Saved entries
□ □ □ □

# periventricular leukomalacia

Organism: Danio rerio
Source: Alliance of Genome Resources disease annotations
Evidence codes: IEA electronic annotation

Degeneration of white matter adjacent to the CEREBRAL VENTRICLES following cerebral hypoxia or BRAIN ISCHEMIA in neonates. The condition primarily affects white matter in the perfusion zone between superficial and deep branches of the MIDDLE CEREBRAL ARTERY. Clinical manifestations include VISION DISORDERS; CEREBRAL PALSY; PARAPLEGIA; SEIZURES; and cognitive disorders. (From Adams et al., Principles of Neurology, 6th ed, p1021; Joynt, Clinical Neurology, 1997, Ch4, pp30-1)

Associated genes (3):
- mbpb (myelin basic protein b): marker via orthology, IEA based on Mbp (Rno)
- tnfb (tumor necrosis factor b (TNF superfamily, member 2)): marker via orthology, IEA based on TNF (Hsa)
- tnfa (tumor necrosis factor a (TNF superfamily, member 2)): implicated via orthology, IEA based on Tnf (Rno) | marker via orthology, IEA based on TNF (Hsa)

Identifier: DOID:13088
Synonyms: Cystic Periventricular Leukomalacia; cystic periventricular leukomalacias; Neonatal Cerebral Leukomalacia; Periventricular Encephalomalacia; Periventricular Encephalomalacias; Periventricular Leucomalacia
Parent terms: is a encephalomalacia; is a cerebrovascular disease; is a Premature Infant Diseases
negative regulation of fibroblast growth factor receptor signaling pathway
Xenopus tropicalis, Gene Ontology annotations

Any process that stops, prevents, or reduces the frequency, rate or extent of fibroblast growth factor receptor signaling pathway activity.

Identifier: GO:0040037
Synonyms: down regulation of fibroblast growth factor receptor signaling pathway; down-regulation of fibroblast growth factor receptor signaling pathway; downregulation of fibroblast growth factor receptor signaling pathway; negative regulation of FGF receptor signaling pathway; negative regulation of FGF receptor signalling pathway; negative regulation of FGFR signaling pathway
Parent terms: is a negative regulation of signal transduction; is a regulation of fibroblast growth factor receptor signaling pathway; is a negative regulation of cellular response to growth factor stimulus
Regulates: negatively regulates fibroblast growth factor receptor signaling pathway
Aspect: biological process
Evidence codes: IBA biological aspect of ancestor; IEA electronic annotation

Genes annotated directly (3):
- dusp4 (dual specificity phosphatase 4): acts upstream of or within, IEA
- sulf2 (sulfatase 2): acts upstream of or within, IEA | involved in, IBA
- sulf1 (sulfatase 1): acts upstream of or within, IEA | involved in, IBA

Genes annotated directly: involved in, IBA (6):
- spry4 (sprouty RTK signaling antagonist 4)
- spry3 (sprouty RTK signaling antagonist 3)
- spry1 (sprouty RTK signaling antagonist 1)
- spry2 (sprouty RTK signaling antagonist 2)
- shisa2 (shisa family member 2)
- gpc1 (glypican 1)
Organism: Homo sapiens
Source: Probes & Drugs

Targets (4):
- AGTR1 (angiotensin II receptor type 1): cellular pActivity 8.9
- AGTR2 (angiotensin II receptor type 2): cellular pActivity 5.6
- ECE1 (endothelin converting enzyme 1): biochemical pActivity 7.1
- MME (membrane metalloendopeptidase): biochemical pActivity 9.2

Compound: TD-0212
Organism: Homo sapiens
Source: GenCC gene-disease validity submissions

Genes (1):
- RSRC1 (arginine and serine rich coiled-coil 1): moderate (autosomal recessive, Ambry Genetics); strong (autosomal recessive, Labcorp Genetics (formerly Invitae)) PMID:399829 PMID:28640246; strong (autosomal recessive, PanelApp Australia) PMID:28640246 PMID:29522154; definitive (autosomal recessive, G2P) PMID:28640246 PMID:29522154

Disease: intellectual developmental disorder, autosomal recessive 70
Identifier: MONDO:0032729
Gene list: Deafness autosomal dominant nonsyndromic sensorineural 23
Species: Homo sapiens
Database: Enrichr library Rare Diseases AutoRIF ARCHS4 Predictions
Set type: genes associated with a disease
Resource: https://amp.pharm.mssm.edu/geneshot/

Genes (200):
TGM1, CSTA, EVPL, SERINC2, LCE2A, SERPINB4, SOX15, DMKN, PI3, KRT1, TUBB6, SH2D5, DUSP7, LGALS7B, CAST, EPGN, KPLCE, KRT10, TMEM40, S100A7, TACSTD2, SPRR2G, PLA2G4E, PPP1R13L, MYO1B,
DSC1, KRT14, KRTDAP, KRT6C, CAPNS2, LAMC2, KRT16, RHOD, CPA4, S100A2, ITGB4, ADGRF4, CRYBG2, TNFRSF12A, PERP, KLK6, LCE3D, PKP3, KRT17, GJB4, RAB25, KLK7, SHC1, WFDC5, A2ML1,
ANLN, PGLYRP4, LCE2C, HR, PLEK2, MICALL1, IGFL3, NCCRP1, TGFA, LAMA3, CNOT12, CASP14, RP1-20N18.10, ALOXE3, ASPRV1, CWH43, SPRR1B, GJB3, DSG3, CERS3, LCE2D, S100A14, SDC1, KLF5, CLTB,
CALML3, TP63, SPINK5, FZD6, NDRG1, SBSN, SERPINB12, SACK1B, LCE2B, FOXN1, C1orf116, MMP10, CBLC, IL20RB, TINAGL1, BNC1, SPRR2B, ABCA12, PGLYRP3, RARG, CLCA2, ITGA2, SPRR2D, GJB2, KCTD11,
ITGA6, AJUBA, SACK1G, RIPK4, FHIP1A, KRT5, COL7A1, SPRR2F, IRF6, IVL, LAMB3, CDH3, S100A11, ITGB6, PKP1, SPRR1A, KRT75, LY6D, DEFB4A, KLK8, CALML5, LY6G6C, IFFO2, C19orf33, KRT7,
PPL, KPRP, SERPINB5, SCEL, IL36RN, DSC2, PLA2G2F, SEMA3F, S100A16, AHNAK2, KLK5, F3, EPHA2, GJB5, PNLIPRP3, KLK13, HAS3, KRT6A, AMOTL1, BCAR3, SPRR2A, PTGFRN, DSG1, CTC-518B2.8, ITGA3,
FAT2, C22orf23, IL36G, COL17A1, DUOXA1, CNFN, KLK10, LCE6A, DSP, SFN, ALS2CL, LGALS7, GJB6, SACK1C, FLNB, SPRR2E, GPR87, LIMA1, S100A7A, AREG, JUP, ALOX12B, ZNF750, NECTIN1, DSC3,
LORICRIN, ANXA8, LCE1C, AQP3, CDSN, MYOF, GRHL3, TNS4, TRIM29, ZDHHC5, SLC7A5, RAET1G, KRT6B, KRT16P3, LCE1F, LYPD3, FGFBP1, SERPINB13, PTHLH, FERMT1, PPP4R1, SACK1H, ANXA8L1, LAD1, PLCH2
GO term: 1,4-alpha-glucan branching enzyme activity
Species: Sus scrofa
Database: Gene Ontology annotations
Description: Catalysis of the transfer of a segment of a (1->4)-alpha-D-glucan chain to a primary hydroxyl group in a similar glucan chain.
Identifier: GO:0003844
Synonyms: 1,4-alpha-D-glucan:1,4-alpha-D-glucan 6-alpha-D-(1,4-alpha-D-glucano)-transferase activity; 1,4-glucan-6-(1,4-glucano)-transferase activity
Parent terms: is a hexosyltransferase activity
Aspect: molecular function
Evidence codes: IBA biological aspect of ancestor; IEA electronic annotation

Genes annotated directly (1):
- GBE1 (1,4-alpha-glucan branching enzyme 1): enables, IEA; IBA
# TG(20:4(5Z,8Z,11Z,14Z)/24:0/20:5(5Z,8Z,11Z,14Z,17Z))

Organism: Homo sapiens
Source: Harmonizome dataset HMDB Metabolites of Enzymes
Set type: metabolite
Association: protein-metabolite associations by manual literature curation
Measurement: association by literature curation

Genes (34):
- APOB (apolipoprotein B)
- PNLIPRP2 (pancreatic lipase related protein 2 (gene/pseudogene))
- APOE (apolipoprotein E)
- PNPLA4 (patatin like domain 4, phospholipase and triacylglycerol lipase)
- MOGAT1 (monoacylglycerol O-acyltransferase 1)
- P4HB (prolyl 4-hydroxylase subunit beta)
- LIPA (lipase A, lysosomal acid type)
- DGAT2 (diacylglycerol O-acyltransferase 2)
- CPT2 (carnitine palmitoyltransferase 2)
- PLB1 (phospholipase B1)
- PNLIPRP1 (pancreatic lipase related protein 1)
- APOC3 (apolipoprotein C3)
- DGAT1 (diacylglycerol O-acyltransferase 1)
- APOA1 (apolipoprotein A1)
- MOGAT2 (monoacylglycerol O-acyltransferase 2)
- LPL (lipoprotein lipase)
- CES1 (carboxylesterase 1)
- LIPG (lipase G, endothelial type)
- CETP (cholesteryl ester transfer protein)
- APOA4 (apolipoprotein A4)
- CEL (carboxyl ester lipase)
- LIPE (lipase E, hormone sensitive type)
- MTTP (microsomal triglyceride transfer protein)
- PNPLA3 (patatin like domain 3, 1-acylglycerol-3-phosphate O-acyltransferase)
- MGLL (monoglyceride lipase)
- LIPC (lipase C, hepatic type)
- CPT1A (carnitine palmitoyltransferase 1A)
- APOA5 (apolipoprotein A5)
- PNLIP (pancreatic lipase)
- LIPF (lipase F, gastric type)
- CD36 (CD36 molecule (CD36 blood group))
- SLC27A1 (solute carrier family 27 member 1)
- CPT1B (carnitine palmitoyltransferase 1B)
- MOGAT3 (monoacylglycerol O-acyltransferase 3)

Link: http://www.hmdb.ca/metabolites/HMDB54085
# transcription factor complex

Organism: Mus musculus
Source: miEAA, miRPathDB GO Cellular component mature

microRNAs (2):
- mmu-miR-5104
- mmu-miR-3078-5p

□ □ □ □

### TASK TO CARRY OUT
What lines in the entries above include the string "glucan"? Return each one.

### TASK SOLUTION
GO term: 1,4-alpha-glucan branching enzyme activity
Description: Catalysis of the transfer of a segment of a (1->4)-alpha-D-glucan chain to a primary hydroxyl group in a similar glucan chain.
Synonyms: 1,4-alpha-D-glucan:1,4-alpha-D-glucan 6-alpha-D-(1,4-alpha-D-glucano)-transferase activity; 1,4-glucan-6-(1,4-glucano)-transferase activity
- GBE1 (1,4-alpha-glucan branching enzyme 1): enables, IEA; IBA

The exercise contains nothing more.